_Exercise requirements:_ Produce as output only the lines below starting at the line with "- DCP2 (decapping" and continuing through the line with "Candidate Homo sapiens", each one exactly as written.
*** Material shown ***
DCP1A-DCP2 Decapping complex
Homo sapiens, CORUM

Although the authors suggest the existence of a protein complex containing DCP proteins and UPF proteins they also state that there is currently no direct evidence for the significance of a strong interaction between hUpf1 and hDcp proteins.

Functions: cytoplasm; RNA catabolic process
Purification: coimmunoprecipitation
Reference: PMID 12417715

Subunits (2):
- DCP1A (decapping mRNA 1A): mRNA-decapping enzyme 1A
- DCP2 (decapping mRNA 2): m7GpppN-mRNA hydrolase
Pathway figure: The mechanism(s) by which NO‐independent sGC stimulators and sGC activators fit into the NO/sGC/cGMP pathway
Paper: The cGMP Signaling Pathway as a Therapeutic Target in Heart Failure With Preserved Ejection Fraction. Stephen J. Greene, et al. J Am Heart Assoc. 2013 Dec;2(6):e000536. PMC3886746, Figure 4
Candidate Homo sapiens genes, from OCR of the figure and alias matching: NOS3, NT5C2, NOS2, NOS1, PDE3B, PDE1B, PDE4B, PDE8A, PDE4C, PDE4A, PDE7A, PDE1A, PDE9A, PDE6C, PDE3A, PDE4D, PDE1C, SGCB, PDE7B, PDE6B, PDE6A, PDE11A, PDE2A, PDE10A, PDE8B

Caption: Schematic representation of the mechanism(s) by which NO‐independent sGC stimulators and sGC activators fit into the NO/sGC/cGMP pathway. Oxidative stress—a risk factor for several cardiovascular diseases—is associated with increased formation of reactive oxygen species that are known to oxidize and inactivate many biomolecules, culminating in tissue damage. In particular, ONOO− oxidizes sGC, resulting in loss of the heme group. Heme‐free sGC is unable to respond to NO and can be regarded as a dysfunctional form of the enzyme (NO stimulates only the native form of sGC). Stimulators of sGC have a dual mode of action: they directly stimulate the native form of the enzyme and make it more sensitive to endogenous NO. Activators of sGC specifically activate dysfunctional or heme‐free sGC. Stimulation of native sGC and activation of heme‐free sGC both lead to increased formation of cGMP, which exerts a profound, multifaceted cytoprotective effect. cGMP indicates cyclic guanosine monophosphate; GMP, guanosine monophosphate; GTP, guanosine triphosphate; NO, nitric oxide; NOS, nitric oxide synthase; ONOO−, peroxynitrite; PDE, phosphodiesterase; sGC, soluble guanylate cyclase. Adapted and modified with permission from Hobbs and Stasch.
*** End of Material shown ***
_Solution to this problem:_
- DCP2 (decapping mRNA 2): m7GpppN-mRNA hydrolase
Pathway figure: The mechanism(s) by which NO‐independent sGC stimulators and sGC activators fit into the NO/sGC/cGMP pathway
Paper: The cGMP Signaling Pathway as a Therapeutic Target in Heart Failure With Preserved Ejection Fraction. Stephen J. Greene, et al. J Am Heart Assoc. 2013 Dec;2(6):e000536. PMC3886746, Figure 4
Candidate Homo sapiens genes, from OCR of the figure and alias matching: NOS3, NT5C2, NOS2, NOS1, PDE3B, PDE1B, PDE4B, PDE8A, PDE4C, PDE4A, PDE7A, PDE1A, PDE9A, PDE6C, PDE3A, PDE4D, PDE1C, SGCB, PDE7B, PDE6B, PDE6A, PDE11A, PDE2A, PDE10A, PDE8B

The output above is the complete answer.